THOMAS FRANK: I sometimes feel like it’s the story of my life, because it all began shortly after I was born in 1965, during the Vietnam era. Within a few years came the beginning of the culture wars and the eclipsing of the old liberal consensus. It’s important to remember two facts about it all: First, that every single battle in the culture wars has been presented to us over the years as a kind of substitute class war, as an uprising of ordinary people with their humble values, against the highbrow elite.
 
The other fact is that, at the same time the Republicans were perfecting the culture-war formula, the Democrats were announcing that they no longer wanted to be the party of blue-collar workers. They said this more or less openly in the early 1970s. They envisioned a more idealistic, more noble constituency out there in the form of the young people then coming off the college campuses plus the enlightened white-collar elite. In other words, the Democrats were abandoning the old working-class agenda at the same moment that the Nixon Republicans were figuring out how to reach out to those voters.

Put both of those strategies in effect for fifty years with slight evolutionary changes (The New Democrats! The War on Christmas!), drag the nation through various disasters for working people and endless triumphs for the white-collar elite, and you get the politics we have today. (...)

SH: And why is it continuing, despite the constitutional horror of January 6, 2021?

TF: If the question is, why doesn’t the public care more about that dreadful event, I don’t really know the answer. I am amazed that Donald Trump is still standing as a politician after all the injuries he has inflicted on himself and the world. My suspicion is that the public doesn’t care more because they have learned to mistrust the news media and because the media’s constant beating of the January 6 drum sounds a lot like their constant beating of the Russiagate drum before that. It’s the problem of crying wolf, and then what do you do when the actual wolf shows up?
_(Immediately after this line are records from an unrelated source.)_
Pathway: Protein processing in endoplasmic reticulum - Rhizobium sp. ACO-34A
KEGG pathway rhia04141
Organism: Rhizobium sp. ACO-34A (Prokaryotes > Bacteria > Alphaproteobacteria > Rhizobium)
Only part of this genome's gene assignments is listed here.
Class: Genetic Information Processing > Folding, sorting and degradation

Genes
ACO34A_05545: hypothetical protein [K13993]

But the larger question—why do the upside-down politics of the last 50 years keep going?—is fairly easy to answer. It keeps going because it works for both sides. The Democrats now inhabit a world where they are moral superstars, people of incredibly exalted goodness. The media is aligned with them like we’ve never seen before, so are the most powerful knowledge industries, so is academia, so is the national security establishment. And so are, increasingly, the affluent and highly educated neighborhoods of this country. The Democrats are now frequently competitive with the Republicans in terms of fundraising, sometimes outraising and outspending the GOP, which is new and intoxicating for them. (...)

SH: Which candidate or president in recent history was most responsible for this turn?
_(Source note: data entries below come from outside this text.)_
Coenzyme A biosynthesis, pantothenate => CoA (module M00120, complete in this genome):
1) Pantothenate => D-4'-Phosphopantothenate. ATP + Pantothenate <=> ADP + D-4'-Phosphopantothenate (R03018, EC 2.7.1.33). Catalysed by type III pantothenate kinase: HEQ12_01430.
2) D-4'-Phosphopantothenate => (R)-4'-Phosphopantothenoyl-L-cysteine. CTP + D-4'-Phosphopantothenate + L-Cysteine <=> CMP + Diphosphate + (R)-4'-Phosphopantothenoyl-L-cysteine (R04231, EC 6.3.2.5). Catalysed by phosphopantothenoylcysteine decarboxylase / phosphopantothenate---cysteine ligase: coaBC (HEQ12_05175).
3) (R)-4'-Phosphopantothenoyl-L-cysteine => Pantetheine 4'-phosphate. (R)-4'-Phosphopantothenoyl-L-cysteine <=> Pantetheine 4'-phosphate + CO2 (R03269, EC 4.1.1.36). Catalysed by phosphopantothenoylcysteine decarboxylase / phosphopantothenate---cysteine ligase: coaBC.
4) Pantetheine 4'-phosphate => Dephospho-CoA. ATP + Pantetheine 4'-phosphate <=> Diphosphate + Dephospho-CoA (R03035, EC 2.7.7.3). Catalysed by pantetheine-phosphate adenylyltransferase: coaD (HEQ12_03380).
5) Dephospho-CoA => CoA. ATP + Dephospho-CoA <=> ADP + CoA (R00130, EC 2.7.1.24). Catalysed by dephospho-CoA kinase: HEQ12_15150.

Molybdenum cofactor biosynthesis, GTP => molybdenum cofactor (module M00880, complete in this genome):
1) GTP => (8S)-3',8-Cyclo-7,8-dihydroguanosine 5'-triphosphate. GTP + S-Adenosyl-L-methionine + Reduced acceptor <=> (8S)-3',8-Cyclo-7,8-dihydroguanosine 5'-triphosphate + 5'-Deoxyadenosine + L-Methionine + Acceptor (R09394, EC 4.1.99.22). Catalysed by GTP 3',8-cyclase: moaA (HEQ12_05075).
2) (8S)-3',8-Cyclo-7,8-dihydroguanosine 5'-triphosphate => Precursor Z. (8S)-3',8-Cyclo-7,8-dihydroguanosine 5'-triphosphate + H2O <=> Precursor Z + Diphosphate (R11372, EC 4.6.1.17). Catalysed by cyclic pyranopterin monophosphate synthase: moaC (HEQ12_01495).
3) Precursor Z => Molybdopterin. Precursor Z + 2 Thiocarboxy-[sulfur-carrier protein] <=> Molybdopterin + 2 Sulfur-carrier protein (R09395, EC 2.8.1.12). Catalysed by molybdopterin synthase catalytic subunit: HEQ12_01160.
4) Molybdopterin => Adenylated molybdopterin. ATP + Molybdopterin <=> Diphosphate + Adenylated molybdopterin (R09726, EC 2.7.7.75). Catalysed by molybdopterin adenylyltransferase: HEQ12_10015.
5) Adenylated molybdopterin => Molybdoenzyme molybdenum cofactor. Adenylated molybdopterin + Molybdate <=> Molybdoenzyme molybdenum cofactor + AMP + H2O (R09735, EC 2.10.1.1). Catalysed by molybdopterin molybdotransferase: HEQ12_00450.

Biotin biosynthesis, BioU pathway, pimeloyl-ACP/CoA => biotin (module M00950, complete in this genome):
1) Pimeloyl-[acyl-carrier protein] => 8-Amino-7-oxononanoate. Pimeloyl-[acyl-carrier protein] + L-Alanine <=> 8-Amino-7-oxononanoate + Acyl-carrier protein + CO2 (R10124, EC 2.3.1.47). Catalysed by 8-amino-7-oxononanoate synthase: bioF (HEQ12_12260).
2) New starting compound: Pimeloyl-CoA => 8-Amino-7-oxononanoate. Pimeloyl-CoA + L-Alanine <=> 8-Amino-7-oxononanoate + CoA + CO2 (R03210, EC 2.3.1.47). Catalysed by 8-amino-7-oxononanoate synthase: bioF.
3) 8-Amino-7-oxononanoate => 8-Amino-7-(carboxyamino)nonanoate. 8-Amino-7-oxononanoate + Protein lysine + CO2 <=> 8-Amino-7-(carboxyamino)nonanoate + [Protein]-(S)-2-amino-6-oxohexanoate (R12935, EC 2.6.1.121). Catalysed by 8-amino-7-oxononanoate carboxylating dehydrogenase: HEQ12_06040.
4) 8-Amino-7-(carboxyamino)nonanoate => Dethiobiotin. 8-Amino-7-(carboxyamino)nonanoate + ATP <=> Dethiobiotin + ADP + Orthophosphate (R12934, EC 6.3.3.3). Catalysed by dethiobiotin synthetase: bioD (HEQ12_04670).
5) Dethiobiotin => Biotin. Dethiobiotin + Sulfur donor + 2 S-Adenosyl-L-methionine + 2 e- + 2 H+ <=> Biotin + 2 L-Methionine + 2 5'-Deoxyadenosine (R01078, EC 2.8.1.6). Catalysed by biotin synthase: bioB (HEQ12_20210).

Adenine ribonucleotide biosynthesis, IMP => ADP,ATP (module M00049, complete in this genome):
1) IMP => N6-(1,2-Dicarboxyethyl)-AMP. GTP + IMP + L-Aspartate <=> GDP + Orthophosphate + N6-(1,2-Dicarboxyethyl)-AMP (R01135, EC 6.3.4.4). Catalysed by adenylosuccinate synthase: HEQ12_14510.
2) N6-(1,2-Dicarboxyethyl)-AMP => AMP. N6-(1,2-Dicarboxyethyl)-AMP <=> Fumarate + AMP (R01083, EC 4.3.2.2). Catalysed by adenylosuccinate lyase: HEQ12_04085.
3) AMP => ADP. ATP + AMP <=> 2 ADP (R00127, EC 2.7.4.3). Catalysed by adenylate kinase: HEQ12_17805.
4) ADP => ATP. ATP + NDP <=> ADP + Nucleoside triphosphate (R00331, EC 2.7.4.6). Catalysed by nucleoside-diphosphate kinase: ndk.

Lipoic acid biosynthesis, plants and bacteria, octanoyl-ACP => dihydrolipoyl-E2/H (module M00881, complete in this genome):
1) Octanoyl-[acp] => [Lipoyl-carrier protein E2]-N6-octanoyl-L-lysine. Octanoyl-[acp] + Lipoyl-carrier protein E2 <=> [Lipoyl-carrier protein E2]-N6-octanoyl-L-lysine + Acyl-carrier protein (R12427, EC 2.3.1.181). Catalysed by lipoyl(octanoyl) transferase: lipB (HEQ12_14115).
2) [Lipoyl-carrier protein E2]-N6-octanoyl-L-lysine => Enzyme N6-(dihydrolipoyl)lysine. [Lipoyl-carrier protein E2]-N6-octanoyl-L-lysine + [Fe-S] cluster scaffold protein carrying a [4Fe-4S]2+ cluster + 2 S-Adenosyl-L-methionine + 2 Reduced [2Fe-2S] ferredoxin + 8 H+ <=> Enzyme N6-(dihydrolipoyl)lysine + [Fe-S] cluster scaffold protein + 2 Hydrogen sulfide + 4 Fe2+ + 2 L-Methionine + 2 5'-Deoxyadenosine + 2 Oxidized [2Fe-2S] ferredoxin (R12423, EC 2.8.1.8). Catalysed by lipoyl synthase: lipA (HEQ12_05650), lipA (HEQ12_17420).
3) From the substrate of step 1: Octanoyl-[acp] => [Glycine cleavage system H]-N6-octanoyl-L-lysine. Octanoyl-[acp] + Glycine cleavage system H <=> [Glycine cleavage system H]-N6-octanoyl-L-lysine + Acyl-carrier protein (R12428, EC 2.3.1.181). Catalysed by lipoyl(octanoyl) transferase: lipB.
4) [Glycine cleavage system H]-N6-octanoyl-L-lysine => Dihydrolipoylprotein. [Glycine cleavage system H]-N6-octanoyl-L-lysine + [Fe-S] cluster scaffold protein carrying a [4Fe-4S]2+ cluster + 2 S-Adenosyl-L-methionine + 2 Reduced [2Fe-2S] ferredoxin + 8 H+ <=> Dihydrolipoylprotein + [Fe-S] cluster scaffold protein + 2 Hydrogen sulfide + 4 Fe2+ + 2 L-Methionine + 2 5'-Deoxyadenosine + 2 Oxidized [2Fe-2S] ferredoxin (R12424, EC 2.8.1.8). Catalysed by lipoyl synthase: lipA.

Cobalamin biosynthesis, anaerobic, uroporphyrinogen III => sirohydrochlorin => cobyrinate a,c-diamide (module M00924, partly present):
1) Uroporphyrinogen III => Precorrin 2. 2 S-Adenosyl-L-methionine + Uroporphyrinogen III <=> 2 S-Adenosyl-L-homocysteine + Precorrin 2 (R03194, EC 2.1.1.107). Catalysed by uroporphyrin-III C-methyltransferase: cobA (HEQ12_08730).
2) Precorrin 2 => Sirohydrochlorin. Reaction R03947. No gene of this genome is placed on this step.
3) Sirohydrochlorin => Cobalt-sirohydrochlorin. Sirohydrochlorin + Cobalt ion <=> Cobalt-sirohydrochlorin + 2 H+ (R05807, EC 4.99.1.3). Catalysed by sirohydrochlorin cobaltochelatase: HEQ12_08725.
4) Cobalt-sirohydrochlorin => Cobalt-factor III. Cobalt-sirohydrochlorin + S-Adenosyl-L-methionine <=> Cobalt-factor III + S-Adenosyl-L-homocysteine (R05808, EC 2.1.1.151). Catalysed by precorrin-2/cobalt-factor-2 C20-methyltransferase: HEQ12_03075.
5) Cobalt-factor III => Cobalt-precorrin 4. S-Adenosyl-L-methionine + Cobalt-factor III + Reduced acceptor <=> S-Adenosyl-L-homocysteine + Cobalt-precorrin 4 + Acceptor (R11580, EC 2.1.1.272). Catalysed by cobalt-precorrin 5A hydrolase / cobalt-factor III methyltransferase / precorrin-3B C17-methyltransferase: cobJ (HEQ12_03070).
6) Cobalt-precorrin 4 => Cobalt-precorrin 5A. Cobalt-precorrin 4 + S-Adenosyl-L-methionine <=> Cobalt-precorrin 5A + S-Adenosyl-L-homocysteine (R05810, EC 2.1.1.271). Catalysed by precorrin-4/cobalt-precorrin-4 C11-methyltransferase: cobM (HEQ12_03370).
7) Cobalt-precorrin 5A => Cobalt-precorrin 5B. Cobalt-precorrin 5A + H2O <=> Cobalt-precorrin 5B + Acetaldehyde (R07772, EC 3.7.1.12). Catalysed by cobalt-precorrin 5A hydrolase: HEQ12_12000; cobalt-precorrin 5A hydrolase / cobalt-factor III methyltransferase / precorrin-3B C17-methyltransferase: cobJ.
8) Cobalt-precorrin 5B => Cobalt-precorrin 6. Cobalt-precorrin 5B + S-Adenosyl-L-methionine <=> Cobalt-precorrin 6 + S-Adenosyl-L-homocysteine (R07773, EC 2.1.1.195). Catalysed by cobalt-precorrin-5B (C1)-methyltransferase: HEQ12_05955.
9) Cobalt-precorrin 6 => Cobalt-dihydro-precorrin 6. Cobalt-precorrin 6 + NADH + H+ <=> Cobalt-dihydro-precorrin 6 + NAD+ (R05812, EC 1.3.1.106). Catalysed by precorrin-6A/cobalt-precorrin-6A reductase: HEQ12_01600.
10) Cobalt-dihydro-precorrin 6 => Cobalt-precorrin 7. Cobalt-dihydro-precorrin 6 + S-Adenosyl-L-methionine <=> Cobalt-precorrin 7 + S-Adenosyl-L-homocysteine + CO2 (R07774, EC 2.1.1.196). Catalysed by precorrin-6B C5,15-methyltransferase / cobalt-precorrin-6B C5,C15-methyltransferase: cbiE (HEQ12_03095); cobalt-precorrin-6B (C15)-methyltransferase: cbiT (HEQ12_20240).
11) Cobalt-precorrin 7 => Cobalt-precorrin 8. Cobalt-precorrin 7 + S-Adenosyl-L-methionine <=> Cobalt-precorrin 8 + S-Adenosyl-L-homocysteine (R07775, EC 2.1.1.289). Catalysed by precorrin-6B C5,15-methyltransferase / cobalt-precorrin-6B C5,C15-methyltransferase: cbiE.
12) Cobalt-precorrin 8 <=> Cobyrinate (R05814, EC 5.4.99.60). Catalysed by precorrin-8X/cobalt-precorrin-8 methylmutase: HEQ12_03080, HEQ12_14765.
13) Cobyrinate => Cob(II)yrinate a,c diamide. Cobyrinate + 2 L-Glutamine + 2 ATP + 2 H2O <=> Cob(II)yrinate a,c diamide + 2 L-Glutamate + 2 ADP + 2 Orthophosphate (R05815, EC 6.3.5.11). Catalysed by cobyrinic acid a,c-diamide synthase: HEQ12_19775.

TF: I think Bill Clinton was the pivotal figure of our times. Before he came along, the market-based reforms of Reaganism were controversial; after Clinton, they were accepted consensus wisdom. Clinton was the leader of the group that promised to end the Democrats’ old-style Rooseveltian politics, that hoped to make the Democrats into a party of white-collar winners, and he actually pulled that revolution off. He completed the Reagan agenda in a way the Republicans could not have dreamed of doing—signing trade agreements, deregulating Wall Street, getting the balanced budget, the ’94 crime bill, welfare reform. He almost got Social Security partially privatized, too. A near miss on that one.
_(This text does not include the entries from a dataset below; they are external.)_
One subsystem of blankName (saracardoso/Metabolic_Models), a genome-scale metabolic model of Homo sapiens: 4034 reactions and 586 genes (part 10 of 21).

1498. MAR00419
   (9Z,12Z,15Z,18Z)-TTA [cytosol] + ATP [cytosol] + H2O [cytosol] => (9Z,12Z,15Z,18Z)-TTA [extracellular] + ADP [cytosol] + H+ [cytosol] + Pi [cytosol]
   Genes: ABCA1 Closed in the default model.

1499. MAR00368
   (9Z,12Z,15Z,18Z,21Z)-TPA [extracellular] => (9Z,12Z,15Z,18Z,21Z)-TPA [cytosol]
   Genes: SLC27A6 or FABP3 or SLC27A1 or CD36 or SLC27A3 or FABP2 or FABP1 or FABP7 or FABP5 or SLC27A4 or FABP6 or FABP4 or FABP12 or FABP9

1500. MAR00371
   (9Z,12Z,15Z,18Z,21Z)-TPA [cytosol] + ATP [cytosol] + H2O [cytosol] => (9Z,12Z,15Z,18Z,21Z)-TPA [extracellular] + ADP [cytosol] + H+ [cytosol] + Pi [cytosol]
   Genes: ABCA1 Closed in the default model.

1501. MAR00388
   10,13,16,19-docosatetraenoic acid [extracellular] => 10,13,16,19-docosatetraenoic acid [cytosol]
   Genes: SLC27A6 or FABP3 or SLC27A1 or CD36 or SLC27A3 or FABP2 or FABP1 or FABP7 or FABP5 or SLC27A4 or FABP6 or FABP4 or FABP12 or FABP9

1502. MAR00391
   10,13,16,19-docosatetraenoic acid [cytosol] + ATP [cytosol] + H2O [cytosol] => 10,13,16,19-docosatetraenoic acid [extracellular] + ADP [cytosol] + H+ [cytosol] + Pi [cytosol]
   Genes: ABCA1 Closed in the default model.

1503. MAR00436
   10,13,16-docosatriynoic acid [extracellular] => 10,13,16-docosatriynoic acid [cytosol]
   Genes: SLC27A6 or FABP3 or SLC27A1 or CD36 or SLC27A3 or FABP2 or FABP1 or FABP7 or FABP5 or SLC27A4 or FABP6 or FABP4 or FABP12 or FABP9 Closed in the default model.

1504. MAR00439
   10,13,16-docosatriynoic acid [cytosol] + ATP [cytosol] + H2O [cytosol] => 10,13,16-docosatriynoic acid [extracellular] + ADP [cytosol] + H+ [cytosol] + Pi [cytosol]
   Genes: ABCA1

1505. MAR00392
   12,15,18,21-tetracosatetraenoic acid [extracellular] => 12,15,18,21-tetracosatetraenoic acid [cytosol]
   Genes: SLC27A6 or FABP3 or SLC27A1 or CD36 or SLC27A3 or FABP2 or FABP1 or FABP7 or FABP5 or SLC27A4 or FABP6 or FABP4 or FABP12 or FABP9 Closed in the default model.

1506. MAR00395
   12,15,18,21-tetracosatetraenoic acid [cytosol] + ATP [cytosol] + H2O [cytosol] => 12,15,18,21-tetracosatetraenoic acid [extracellular] + ADP [cytosol] + H+ [cytosol] + Pi [cytosol]
   Genes: ABCA1

1507. MAR00384
   13,16,19-docosatrienoic acid [extracellular] => 13,16,19-docosatrienoic acid [cytosol]
   Genes: SLC27A6 or FABP3 or SLC27A1 or CD36 or SLC27A3 or FABP2 or FABP1 or FABP7 or FABP5 or SLC27A4 or FABP6 or FABP4 or FABP12 or FABP9 Closed in the default model.

1508. MAR00387
   13,16,19-docosatrienoic acid [cytosol] + ATP [cytosol] + H2O [cytosol] => 13,16,19-docosatrienoic acid [extracellular] + ADP [cytosol] + H+ [cytosol] + Pi [cytosol]
   Genes: ABCA1

1509. MAR00232
   7-palmitoleic acid [extracellular] => 7-palmitoleic acid [cytosol]
   Genes: SLC27A6 or FABP3 or SLC27A1 or CD36 or SLC27A3 or FABP2 or FABP1 or FABP7 or FABP5 or SLC27A4 or FABP6 or FABP4 or FABP12 or FABP9 Closed in the default model.

1510. MAR00235
   7-palmitoleic acid [cytosol] + ATP [cytosol] + H2O [cytosol] => 7-palmitoleic acid [extracellular] + ADP [cytosol] + H+ [cytosol] + Pi [cytosol]
   Genes: ABCA1 Closed in the default model.

1511. MAR00300
   8,11-eicosadienoic acid [extracellular] => 8,11-eicosadienoic acid [cytosol]
   Genes: SLC27A6 or FABP3 or SLC27A1 or CD36 or SLC27A3 or FABP2 or FABP1 or FABP7 or FABP5 or SLC27A4 or FABP6 or FABP4 or FABP12 or FABP9 Closed in the default model.

1512. MAR00303
   8,11-eicosadienoic acid [cytosol] + ATP [cytosol] + H2O [cytosol] => 8,11-eicosadienoic acid [extracellular] + ADP [cytosol] + H+ [cytosol] + Pi [cytosol]
   Genes: ABCA1 Closed in the default model.

1513. MAR00296
   9-eicosenoic acid [extracellular] => 9-eicosenoic acid [cytosol]
   Genes: SLC27A6 or FABP3 or SLC27A1 or CD36 or SLC27A3 or FABP2 or FABP1 or FABP7 or FABP5 or SLC27A4 or FABP6 or FABP4 or FABP12 or FABP9

1514. MAR00299
   9-eicosenoic acid [cytosol] + ATP [cytosol] + H2O [cytosol] => 9-eicosenoic acid [extracellular] + ADP [cytosol] + H+ [cytosol] + Pi [cytosol]
   Genes: ABCA1 Closed in the default model.

1515. MAR00244
   9-heptadecylenic acid [extracellular] => 9-heptadecylenic acid [cytosol]
   Genes: SLC27A6 or FABP3 or SLC27A1 or CD36 or SLC27A3 or FABP2 or FABP1 or FABP7 or FABP5 or SLC27A4 or FABP6 or FABP4 or FABP12 or FABP9 Closed in the default model.

1516. MAR00247
   9-heptadecylenic acid [cytosol] + ATP [cytosol] + H2O [cytosol] => 9-heptadecylenic acid [extracellular] + ADP [cytosol] + H+ [cytosol] + Pi [cytosol]
   Genes: ABCA1 Closed in the default model.

1517. MAR00412
   adrenic acid [extracellular] => adrenic acid [cytosol]
   Genes: SLC27A6 or FABP3 or SLC27A1 or CD36 or SLC27A3 or FABP2 or FABP1 or FABP7 or FABP5 or SLC27A4 or FABP6 or FABP4 or FABP12 or FABP9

He remade our party of the left (such as it is) so that it was no longer really identified with the economic fortunes of working people. Instead it was about highly educated professional-class winners, people whose good fortunes the Clintonized Democratic Party now regarded as a reflection of their merit. Now it was possible for the Democratic Party to reach out to Wall Street, to Silicon Valley, and so on.

Although there were hints of this shift before Clinton, he actually got it done, and his perceived success as president then made it permanent. This was something relatively new for a left party in the industrialized world, and it was quickly adopted by other left parties in other countries, most notably “New Labour” in the UK.

Unfortunately, this strategy has little to offer the people who used to be the Democratic Party’s main constituents except scolding. It merely assumes that they have, as the ’90s saying went, nowhere else to go.

by Seymour Hersh and Thomas Frank, Substack |  Read more:
Image: Joe Raedle/Getty Images.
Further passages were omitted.